1 答弁書第一〇七号「二の1について」では、質問第一〇七号で指摘した上申書は臨床試験における被験者保護法制定の必要性を上申しているものとみなし、「治験のあり方に関する検討会」等は臨床試験における被験者保護についての検討を目的としていないため、同上申書について検討していない、と述べている。しかしながら、同上申書及び同上申書の指摘する同検討会第五回で提出された三つの意見書は、法的管理の対象を治験のみならず臨床試験または臨床研究にまで広げるべきとするものであり、同検討会の検討対象を狭く限定すること自体に対する疑義である。さらに、同日の資料7「事務局論点整理」には、「⑧被験者保護と臨床研究新興の観点からの法律の制定」として、「治験と研究者主導の臨床試験の区別をせず、(中略)法律を制定することも、被験者保護ならびに臨床研究振興の両者の観点から必要ではないか(被験者の権利を守る制度の整備)。」とある。論点として挙がっているにも関わらず、治験以外の臨床試験・臨床研究は検討対象から除外してしまった理由を明らかにされたい。

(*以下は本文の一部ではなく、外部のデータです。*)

Pathway figure: EMT-related regulatory networks in breast cancer
Paper: Role of EMT in drug resistance of breast cancer: molecular mechanisms and therapeutic strategies. Yifan Luo, et al. Front Oncol. 2025;15(NA). PMC12588859, F2
Candidate Homo sapiens genes, from OCR of the figure and alias matching: SMAD2, SMAD3, SMAD7, SMURF1, SMURF2, SMAD4, SNAI1, CDH1, DNMT1, IHH, SHH, DHH, SMO, SUFU, APC, CTNNB1, GLI1, BCL9, SNAI2

Caption: EMT-related regulatory networks in breast cancer. The TGF-β receptor is a complex composed of two types of transmembrane serine threonine kinase receptors. The activation of the canonical TGF-β signaling pathway is mediated by SMAD transcription factors. Activated TGF-β ligands bind to TβRII, inducing the recruitment, phosphorylation, and activation of TβRI, thereby phosphorylating downstream mediators SMAD2 and SMAD3, which then form the trimer with Smad4. After entering the nucleus, the trimer binds to EMT-TFs and initiates transcription. The Notch signaling pathway is mediated by four receptors (Notch-1, -2, -3, -4) and five ligands (Delta-like-1, -3, -4 and Jagged-1, -2). The Notch receptor is activated by interaction with its ligand. The gamma-secretase is responsible for cleaving intracellular C-terminal fragments of the Notch receptor and a disintegrin and metalloproteases (ADAM) is responsible for cleaving the extracellular part, leading to the release of NICD and formation of the complex with CSL. Wnt binds to the LRP5/6-Frizzled receptor to form functional receptor complex and induce recruitment and activation of Disheveled receptor, thereby inhibiting the phosphorylation and ubiquitination of β-catenin by the destruction complex. Dissociative β-catenin in the cytoplasm enters the nucleus and initiates transcription of downstream target genes. There are three types of Hh ligands, including Sonic Hedgehog (SHh), Indian Hedgehog (IHh), and Desert Hedgehog (DHh). Hedgehog protein forms a signal active N-terminal fragment HhN via self cleavage, which binds to PTCH to activate SMO. The activated SMO binds to the COS2/Sufu/Gali trimer, causing Gli to dissociate from the trimer and become the active Gli1/2-Act, which leads to upregulation of Hh target genes. The synergistic effect of these EMT-related signaling pathways collectively activates SNAIL, TWIST, ZEB and other EMT-related transcription factors. They regulate downstream transcriptional networks together with epigenetic factors, further mediating the biological effects of EMT. Image created using Bio-Render.com software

2 右意見書等が、検討会の対象範囲を治験のみではなくそれ以外の臨床試験・臨床研究にも広げるべきであると述べていることに対し、その意見が検討に値するか否か、同検討会で話し合われた結果、検討に値しないと判断されたのであれば、その概要を明らかにされたい。
3 同検討会で、治験以外の臨床試験・臨床研究についても検討すべきという意見が複数提出され、「事務局論点整理」においても検討対象として挙げられていたにも関わらず、同検討会では検討対象から除外されてしまったのであれば、この課題を検討することを目的に含む「臨床研究に関する倫理指針」見直しの専門委員会でこれら意見書・上申書を配布し、その記述内容について検討すべきであると考えるが、いかがか。特に、打出医師の関連する事例は、臨床研究に携わる研究者らによっても公開シンポジウム等の場で議論されてきているので、厚生労働省による公式な検討の場で取り上げるべきであると考えるが、いかがか。
4 金沢大学の事例についての高裁判決では「本件クリニカルトライアル」について「実験的ないしは試験的な側面があるのであり,そのことによる他事目的のために最善医療義務の履行が阻害される危険がある」とし、このため「他事目的説明義務に基づき,Eに対し,本件クリニカルトライアルの目的,本件プロトコールの概要,本件クリニカルトライアルに登録されることがEに対する治療に与える影響等について説明し,その同意を得る義務があった」としており、医師には「他事目的説明義務違反」があったと結論している。答弁書第一〇七号「二の2について」は、この判決を踏まえた上で、本件の如き事例であったとしても、一般的な診療契約上の説明義務を果たせば足りるのであって、本件が実験的ないし試験的な側面を含むことから他事目的説明義務に基づく説明事項として裁判所が判示した事柄までをも説明する必要はない、と主張するものか。もしくは判決を踏まえずの主張か。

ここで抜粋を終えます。